• [BRIEF]: Beginning with the line that holds "reaction | equation" in the data below, give again every line through the one that holds "[Reactions]", exactly as written.

BEGIN

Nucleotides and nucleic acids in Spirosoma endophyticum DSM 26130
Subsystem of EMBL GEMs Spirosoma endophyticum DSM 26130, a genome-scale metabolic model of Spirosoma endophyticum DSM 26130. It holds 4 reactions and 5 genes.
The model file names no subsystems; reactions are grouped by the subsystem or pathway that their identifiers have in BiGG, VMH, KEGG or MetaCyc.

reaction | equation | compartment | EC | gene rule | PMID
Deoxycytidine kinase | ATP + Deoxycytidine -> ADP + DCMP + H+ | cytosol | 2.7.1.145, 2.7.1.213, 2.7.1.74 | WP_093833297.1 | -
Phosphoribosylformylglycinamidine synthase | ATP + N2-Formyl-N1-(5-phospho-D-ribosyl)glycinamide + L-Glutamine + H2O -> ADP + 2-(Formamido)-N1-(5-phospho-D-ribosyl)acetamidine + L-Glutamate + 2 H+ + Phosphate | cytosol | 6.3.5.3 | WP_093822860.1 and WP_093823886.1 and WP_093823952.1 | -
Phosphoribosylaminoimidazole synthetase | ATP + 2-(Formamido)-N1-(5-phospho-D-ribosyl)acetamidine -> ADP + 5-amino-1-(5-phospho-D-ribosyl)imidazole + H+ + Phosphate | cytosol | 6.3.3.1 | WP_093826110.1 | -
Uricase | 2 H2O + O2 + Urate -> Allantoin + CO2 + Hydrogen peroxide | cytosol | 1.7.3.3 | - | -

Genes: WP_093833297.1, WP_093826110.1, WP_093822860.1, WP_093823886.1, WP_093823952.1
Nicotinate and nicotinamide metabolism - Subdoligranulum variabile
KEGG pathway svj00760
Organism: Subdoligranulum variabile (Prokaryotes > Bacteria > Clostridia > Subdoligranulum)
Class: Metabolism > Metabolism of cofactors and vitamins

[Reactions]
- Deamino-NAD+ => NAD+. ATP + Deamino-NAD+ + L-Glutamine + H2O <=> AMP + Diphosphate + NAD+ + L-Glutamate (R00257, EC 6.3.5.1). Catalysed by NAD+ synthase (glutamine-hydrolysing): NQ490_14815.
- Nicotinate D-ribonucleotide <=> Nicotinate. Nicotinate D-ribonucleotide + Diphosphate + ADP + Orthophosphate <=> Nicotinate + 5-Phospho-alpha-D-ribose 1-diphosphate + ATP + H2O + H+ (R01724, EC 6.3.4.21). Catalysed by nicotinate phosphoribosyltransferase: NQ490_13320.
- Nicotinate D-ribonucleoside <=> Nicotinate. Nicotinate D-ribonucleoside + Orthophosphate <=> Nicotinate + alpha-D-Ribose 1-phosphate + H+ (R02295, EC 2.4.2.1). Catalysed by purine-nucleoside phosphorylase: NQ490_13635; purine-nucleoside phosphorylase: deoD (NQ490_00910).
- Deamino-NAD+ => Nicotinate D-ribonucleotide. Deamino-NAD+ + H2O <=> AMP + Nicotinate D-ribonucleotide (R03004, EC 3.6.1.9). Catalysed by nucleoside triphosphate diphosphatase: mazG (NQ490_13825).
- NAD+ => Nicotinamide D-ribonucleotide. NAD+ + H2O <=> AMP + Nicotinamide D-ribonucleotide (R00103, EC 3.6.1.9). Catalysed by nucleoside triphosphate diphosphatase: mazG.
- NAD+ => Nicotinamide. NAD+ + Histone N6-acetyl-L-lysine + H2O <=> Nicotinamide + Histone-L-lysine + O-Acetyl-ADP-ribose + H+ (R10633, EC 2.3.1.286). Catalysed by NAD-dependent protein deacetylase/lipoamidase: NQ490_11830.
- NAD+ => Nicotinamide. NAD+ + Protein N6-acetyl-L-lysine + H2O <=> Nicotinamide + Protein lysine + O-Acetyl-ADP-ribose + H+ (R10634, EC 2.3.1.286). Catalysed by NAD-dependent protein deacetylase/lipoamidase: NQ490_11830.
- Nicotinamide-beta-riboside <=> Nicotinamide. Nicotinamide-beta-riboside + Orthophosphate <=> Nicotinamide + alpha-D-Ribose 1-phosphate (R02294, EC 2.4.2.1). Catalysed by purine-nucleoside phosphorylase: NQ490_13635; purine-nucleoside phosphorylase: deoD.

END

• [REPLY]:
reaction | equation | compartment | EC | gene rule | PMID
Deoxycytidine kinase | ATP + Deoxycytidine -> ADP + DCMP + H+ | cytosol | 2.7.1.145, 2.7.1.213, 2.7.1.74 | WP_093833297.1 | -
Phosphoribosylformylglycinamidine synthase | ATP + N2-Formyl-N1-(5-phospho-D-ribosyl)glycinamide + L-Glutamine + H2O -> ADP + 2-(Formamido)-N1-(5-phospho-D-ribosyl)acetamidine + L-Glutamate + 2 H+ + Phosphate | cytosol | 6.3.5.3 | WP_093822860.1 and WP_093823886.1 and WP_093823952.1 | -
Phosphoribosylaminoimidazole synthetase | ATP + 2-(Formamido)-N1-(5-phospho-D-ribosyl)acetamidine -> ADP + 5-amino-1-(5-phospho-D-ribosyl)imidazole + H+ + Phosphate | cytosol | 6.3.3.1 | WP_093826110.1 | -
Uricase | 2 H2O + O2 + Urate -> Allantoin + CO2 + Hydrogen peroxide | cytosol | 1.7.3.3 | - | -

Genes: WP_093833297.1, WP_093826110.1, WP_093822860.1, WP_093823886.1, WP_093823952.1
Nicotinate and nicotinamide metabolism - Subdoligranulum variabile
KEGG pathway svj00760
Organism: Subdoligranulum variabile (Prokaryotes > Bacteria > Clostridia > Subdoligranulum)
Class: Metabolism > Metabolism of cofactors and vitamins

[Reactions]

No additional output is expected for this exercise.